Anne pratique l’herboristerie depuis plus de quinze ans et accompagne des personnes atteintes du cancer du sein depuis les débuts de sa pratique. Elle a fait des formations complémentaires en Colombie-Britannique auprès de Chanchal Cabrera et aux États-Unis auprès de Donald Yance pour approfondir ses connaissances de la maladie et des plantes médicinales. Elle se spécialise aussi dans l’accompagnement des personnes atteintes de la maladie de Lyme. Ces années de pratique lui permettent aujourd’hui de partager ses expériences avec vous afin que vous ayez plus de réponses à vos questions et que vous puissiez faire des choix qui vous conviennent. Anne se passionne aussi pour la médecine chinoise.

 

Natacha Imbeault

Enfant, elle a passé des heures à explorer la nature qui la fascinait. Les plantes et la santé naturelle sont depuis 1988 dans la vie de Natacha. Depuis janvier 2002, elle est copropriétaire et directrice de l’Herbothèque inc. Ses fonctions l’ont amenée à suivre diverses formations en gestion des affaires et en marketing. Natacha s’occupe du développement, de l’approche pédagogique des formations et dirige l’équipe, en plus de participer à la rédaction et à la mise à jour de documents académiques.

Éveilleuse, maitre herboriste, thérapeute multidisciplinaire en médecine naturelle et croissance personnelle, maitre reiki (depuis 1994), elle est entrepreneure, enseignante, chroniqueuse et conférencière. Elle œuvre dans le milieu de la santé naturelle depuis 1991 et depuis 1995 comme herboriste. Elle fait partie du Conseil des Sages de la Guilde des herboristes. Elle a siégé à plusieurs reprises au conseil d’administration, ainsi qu’au comité de l’aile professionnelle de la Guilde des herboristes du Québec. Elle est elle-même Herboriste thérapeute accréditée par l’aile professionnelle de la Guilde.

En plus de ses compétences entrepreneuriales, elle a comme thérapeute une approche holistique et un coffre à outils diversifié : reiki, herboristerie, naturopathie, élixirs floraux, alimentation, approche psychospirituelle, PNL, outils d’interventions TRIMA, formation en rite de passage, médecines énergétiques, médecine traditionnelle et plus encore.

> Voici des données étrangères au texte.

46. glycerol-3-phosphate acyltransferase (C16:0) (G3PAT160), EC 2.3.1.15
   Glycerol 3-phosphate + Palmitoyl-ACP (n-C16:0ACP) -> 1-hexadecanoyl-sn-glycerol 3-phosphate + acyl carrier protein  (cytosol)
   Genes: YBT020_RS17885 and YBT020_RS19120
   MetaNetX MNXR69067

47. palmitoyl-1-acylglycerol-3-phosphate O-acyltransferase (ACOAAGPAT160), EC 2.3.1.51
   1-hexadecanoyl-sn-glycerol 3-phosphate + Palmitoyl-CoA (n-C16:0CoA) -> CoA + 1,2-dihexadecanoyl-sn-glycerol 3-phosphate  (cytosol)
   Genes: YBT020_RS01230 or YBT020_RS11845
   MetaNetX MNXR94332

48. CDP-diacylglycerol synthetase (n-C16:0) (DASYN160), EC 2.7.7.41
   CTP + H+ + 1,2-dihexadecanoyl-sn-glycerol 3-phosphate -> CDP-1,2-dihexadecanoylglycerol + Diphosphate  (cytosol)
   Genes: YBT020_RS18965
   MetaNetX MNXR82153

49. Phosphatidylglycerol synthase (n-C16:0) (PGSA160), EC 2.7.8.5
   CDP-1,2-dihexadecanoylglycerol + Glycerol 3-phosphate -> CMP + H+ + Phosphatidylglycerophosphate (dihexadecanoyl, n-C16:0)  (cytosol)
   Genes: YBT020_RS18750
   MetaNetX MNXR69695

50. phosphatidylglycerol phosphate phosphatase (n-C16:0) (PGPP160), EC 3.1.3.27
   H2O + Phosphatidylglycerophosphate (dihexadecanoyl, n-C16:0) -> Phosphatidylglycerol (dihexadecanoyl, n-C16:0) + phosphate  (cytosol)
   Genes: YBT020_RS12165 or YBT020_RS07470 or YBT020_RS23695
   MetaNetX MNXR69683

51. Phosphatidylserine syntase (n-C16:0) (PSSA160), EC 2.7.8.8
   CDP-1,2-dihexadecanoylglycerol + L-serine -> CMP + H+ + phosphatidylserine (dihexadecanoyl, n-C16:0)  (cytosol)
   Genes: YBT020_RS05530 or YBT020_RS08115
   MetaNetX MNXR69815

52. Phosphatidylserine decarboxylase (n-C16:0) (PSD160), EC 4.1.1.65
   H+ + phosphatidylserine (dihexadecanoyl, n-C16:0) -> CO2 + phosphatidylethanolamine (dihexadecanoyl, n-C16:0)  (cytosol)
   Genes: YBT020_RS21610
   MetaNetX MNXR69804

53. 1-hexadecanoyl-sn-glycerol 3-phosphate O-acyltransferase (n-C16:0) (AGPAT160), EC 2.3.1.51
   1-hexadecanoyl-sn-glycerol 3-phosphate + Palmitoyl-ACP (n-C16:0ACP) -> acyl carrier protein + 1,2-dihexadecanoyl-sn-glycerol 3-phosphate  (cytosol)
   Genes: YBT020_RS01230 or YBT020_RS11845
   MetaNetX MNXR81583

54. Lysophospholipase L1 (2-acylglycerophosphotidate, n-C16:0) (LPLIPAL1A160), EC 3.1.1.5
   1-hexadecanoyl-sn-glycerol 3-phosphate + H2O -> Glycerol 3-phosphate + H+ + Hexadecanoate (n-C16:0)  (cytosol)
   Genes: YBT020_RS23685 or YBT020_RS10105
   MetaNetX MNXR69334

55. glycerol-3-phosphate acyltransferase (C16:1) (G3PAT161), EC 2.3.1.15
   Glycerol 3-phosphate + cis-hexadec-9-enoyl-[acyl-carrier protein] (n-C16:1) -> 1-hexadec-9-enoyl-sn-glycerol 3-phosphate + acyl carrier protein  (cytosol)
   Genes: YBT020_RS17885 and YBT020_RS19120
   MetaNetX MNXR82925

56. 1-hexadec-7-enoyl-sn-glycerol 3-phosphate O-acyltransferase (n-C16:1) (AGPAT161), EC 2.3.1.51
   1-hexadec-9-enoyl-sn-glycerol 3-phosphate + cis-hexadec-9-enoyl-[acyl-carrier protein] (n-C16:1) -> acyl carrier protein + 1,2-dihexadec-9-enoyl-sn-glycerol 3-phosphate  (cytosol)
   Genes: YBT020_RS01230 or YBT020_RS11845
   MetaNetX MNXR81585

57. CDP-diacylglycerol synthetase (n-C16:1) (DASYN161), EC 2.7.7.41
   CTP + H+ + 1,2-dihexadec-9-enoyl-sn-glycerol 3-phosphate -> CDP-1,2-dihexadec-9-enoylglycerol + Diphosphate  (cytosol)
   Genes: YBT020_RS18965
   MetaNetX MNXR68652

58. Phosphatidylglycerol synthase (n-C16:1) (PGSA161), EC 2.7.8.5
   CDP-1,2-dihexadec-9-enoylglycerol + Glycerol 3-phosphate -> CMP + H+ + Phosphatidylglycerophosphate (dihexadec-9-enoyl, n-C16:1)  (cytosol)
   Genes: YBT020_RS18750
   MetaNetX MNXR69697

59. phosphatidylglycerol phosphate phosphatase (n-C16:1) (PGPP161), EC 3.1.3.27
   H2O + Phosphatidylglycerophosphate (dihexadec-9-enoyl, n-C16:1) -> Phosphatidylglycerol (dihexadec-9-enoyl, n-C16:1) + phosphate  (cytosol)
   Genes: YBT020_RS23695 or YBT020_RS07470 or YBT020_RS12165
   MetaNetX MNXR69685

Passionnée par la vie et la santé sous tous ses aspects, c’est pour elle une joie et un privilège d’accompagner l’autre dans son chemin vers la guérison, une plus grande connaissance de lui-même et de la vie qui nous nourrit. Femme médecine, elle porte et transmet la sagesse et les bienfaits de la terre et de la nature.

Son but premier, à travers tous les contacts et les enseignements qu’elle offre, est de transmettre son profond amour et son grand respect pour toutes formes de vie, dans le but d’éveiller en chacun un amour et une passion sans limites pour soi, les autres et la vie.